Lactate / Lactic Acid

Lactate is a chemical produced in the body that’s involved in energy production at all times.

When lactate levels reach a point when it cannot be re-absorbed and utilised in energy generation, its chemical formula changes and it becomes lactic acid. When this happens under intense exercise conditions it gradually forces the runner to slow down - it is the body's way of telling you that you can’t carry on as you are (or rather your energy systems can’t).

How to train to increase your lactate tolerance

Lactic acid tolerance training will make your body more efficient at reprocessing the waste products of exercise; transporting oxygen to your blood; and allowing you to run nearer to maximal speed for a longer period of time.

Photo Lactic exhaustion

To be honest, as the picture shows, this is a tough sort of training to do, but when you are coming down the home straight, running away from the opposition, you'll thank your coach for the training they set!

Momentum Sports coaches will use these sessions for different athletes at different times of the training year depending upon their conditioning, event and racing needs. We can tailor these and all the rest of your training to your requirements if you'd like us to.

These workouts are tough so it is important to not overload athletes with them and to make sure that their recovery is sufficient from them. Failure to do so could well affect the outcomes of other training sessions.

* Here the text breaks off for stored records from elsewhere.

26. isopentadecanoyl-cardiolipin synthase, EC 2.7.8.-
   2 Phosphatidylglycerol (13-methyltetradecanoyl, iso-C15) <=> cardiolipin (13-methyl-tetradecanoyl, iso-C15) + Glycerol  (cytosol)
   Genes: SFAG_RS18545 or SFAG_RS14375

27. isohexadecanoyl-cardiolipin synthase, EC 2.7.8.-
   2 Phosphatidylglycerol (14-methylpentadecanoyl, iso-C16) <=> cardiolipin (14-methyl-pentadecanoyl, iso-C16) + Glycerol  (cytosol)
   Genes: SFAG_RS14375 or SFAG_RS18545

28. isoheptadecanoyl-cardiolipin synthase, EC 2.7.8.-
   2 Phosphatidylglycerol (15-methyl-hexadecanoyl, iso-C17) <=> cardiolipin (15-methyl-hexadecanoyl, iso-C17) + Glycerol  (cytosol)
   Genes: SFAG_RS18545 or SFAG_RS14375

29. Glycerol Kinase, EC 2.7.1.30
   ATP + Glycerol => ADP + Glycerol 3-phosphate + proton  (cytosol)
   Genes: SFAG_RS14190

30. glycerol-3-phosphate acyltransferase (C12:0), EC 2.3.1.15
   Dodecanoyl-ACP (n-C12:0ACP) + Glycerol 3-phosphate => 1-acyl-sn-glycerol 3-phosphate(2-) + acyl carrier protein  (cytosol)
   Genes: SFAG_RS13835 and SFAG_RS14540

31. 1-tetradecanoyl-sn-glycerol 3-phosphate O-acyltransferase (n-C12:0), EC 2.3.1.51
   1-acyl-sn-glycerol 3-phosphate(2-) + Dodecanoyl-ACP (n-C12:0ACP) => acyl carrier protein + 1,2-didodecanoyl-sn-glycerol 3-phosphate  (cytosol)
   Genes: SFAG_RS16300

32. CDP-diacylglycerol synthetase (n-C12:0), EC 2.7.7.41
   CTP + proton + 1,2-didodecanoyl-sn-glycerol 3-phosphate => CDP-1,2-didodecanoylglycerol + Diphosphate  (cytosol)
   Genes: SFAG_RS14000

33. Phosphatidylglycerol synthase (n-C12:0), EC 2.7.8.5
   CDP-1,2-didodecanoylglycerol + Glycerol 3-phosphate => CMP + proton + Phosphatidylglycerophosphate (didodecanoyl, n-C12:0)  (cytosol)
   Genes: SFAG_RS14110

34. Lysophospholipase L1 (2-acylglycerophosphotidate, n-C12:0), EC 3.1.1.5
   1-acyl-sn-glycerol 3-phosphate(2-) + Water => laurate + Glycerol 3-phosphate + proton  (cytosol)
   Genes: SFAG_RS14200 or SFAG_RS16505

35. glycerol-3-phosphate acyltransferase (C14:0), EC 2.3.1.15
   Glycerol 3-phosphate + Myristoyl-ACP (n-C14:0ACP) => 1-tetradecanoyl-sn-glycerol 3-phosphate + acyl carrier protein  (cytosol)
   Genes: SFAG_RS13835 and SFAG_RS14540

36. 1-tetradecanoyl-sn-glycerol 3-phosphate O-acyltransferase (n-C14:0), EC 2.3.1.51
   1-tetradecanoyl-sn-glycerol 3-phosphate + Myristoyl-ACP (n-C14:0ACP) => acyl carrier protein + 1,2-ditetradecanoyl-sn-glycerol 3-phosphate  (cytosol)
   Genes: SFAG_RS16300

37. Lysophospholipase L1 (2-acylglycerophosphotidate, n-C14:0), EC 3.1.1.5
   1-tetradecanoyl-sn-glycerol 3-phosphate + Water => Glycerol 3-phosphate + proton + tetradecanoate (n-C14:0)  (cytosol)
   Genes: SFAG_RS16505 or SFAG_RS14200

38. glycerol-3-phosphate acyltransferase (C14:1), EC 2.3.1.15
   Glycerol 3-phosphate + cis-tetradec-7-enoyl-[acyl-carrier protein] (n-C14:1) => 1-tetradec-7-enoyl-sn-glycerol 3-phosphate + acyl carrier protein  (cytosol)
   Genes: SFAG_RS14540 and SFAG_RS13835

39. 1-tetradec-7-enoyl-sn-glycerol 3-phosphate O-acyltransferase (n-C14:1), EC 2.3.1.51
   1-tetradec-7-enoyl-sn-glycerol 3-phosphate + cis-tetradec-7-enoyl-[acyl-carrier protein] (n-C14:1) => acyl carrier protein + 1,2-ditetradec-7-enoyl-sn-glycerol 3-phosphate  (cytosol)
   Genes: SFAG_RS16300

40. CDP-diacylglycerol synthetase (n-C14:1), EC 2.7.7.41
   CTP + proton + 1,2-ditetradec-7-enoyl-sn-glycerol 3-phosphate => CDP-1,2-ditetradec-7-enoylglycerol + Diphosphate  (cytosol)
   Genes: SFAG_RS14000

41. Phosphatidylglycerol synthase (n-C14:1), EC 2.7.8.5
   CDP-1,2-ditetradec-7-enoylglycerol + Glycerol 3-phosphate => CMP + proton + Phosphatidylglycerophosphate (ditetradec-7-enoyl, n-C14:1)  (cytosol)
   Genes: SFAG_RS14110

42. Lysophospholipase L1 (2-acylglycerophosphotidate, n-C14:1), EC 3.1.1.5
   1-tetradec-7-enoyl-sn-glycerol 3-phosphate + Water => Glycerol 3-phosphate + proton + tetradecenoate (n-C14:1)  (cytosol)
   Genes: SFAG_RS14200 or SFAG_RS16505

43. glycerol-3-phosphate acyltransferase (C16:0), EC 2.3.1.15
   Glycerol 3-phosphate + Palmitoyl-ACP (n-C16:0ACP) => 1-hexadecanoyl-sn-glycerol 3-phosphate + acyl carrier protein  (cytosol)
   Genes: SFAG_RS13835 and SFAG_RS14540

Practical examples of lactate tolerance training

400m and 800m runners in particular have a specific need to do this type of training. Typical sessions that produce a great deal of lactate/lactic acid include anything from 200m to 600m repetitions, where the speed of the run is no more than about 10-15% slower than race speed.

Recoveries will vary considerably but a good guide is about two minutes per 100m run (so 8min after a 400m rep). After this type of time period the athlete should have recovered sufficiently - for example, breathing will have slowed from the previous effort and pulse rate will have also dropped considerably. However, the athlete will still be fatigued from the previous rep/reps and if blood lactate levels were measured we would find them elevated significantly. It’s the continued but carefully judged regular inclusion of lactate tolerance sessions that will over time lift performance and the ability to run at faster speeds for longer.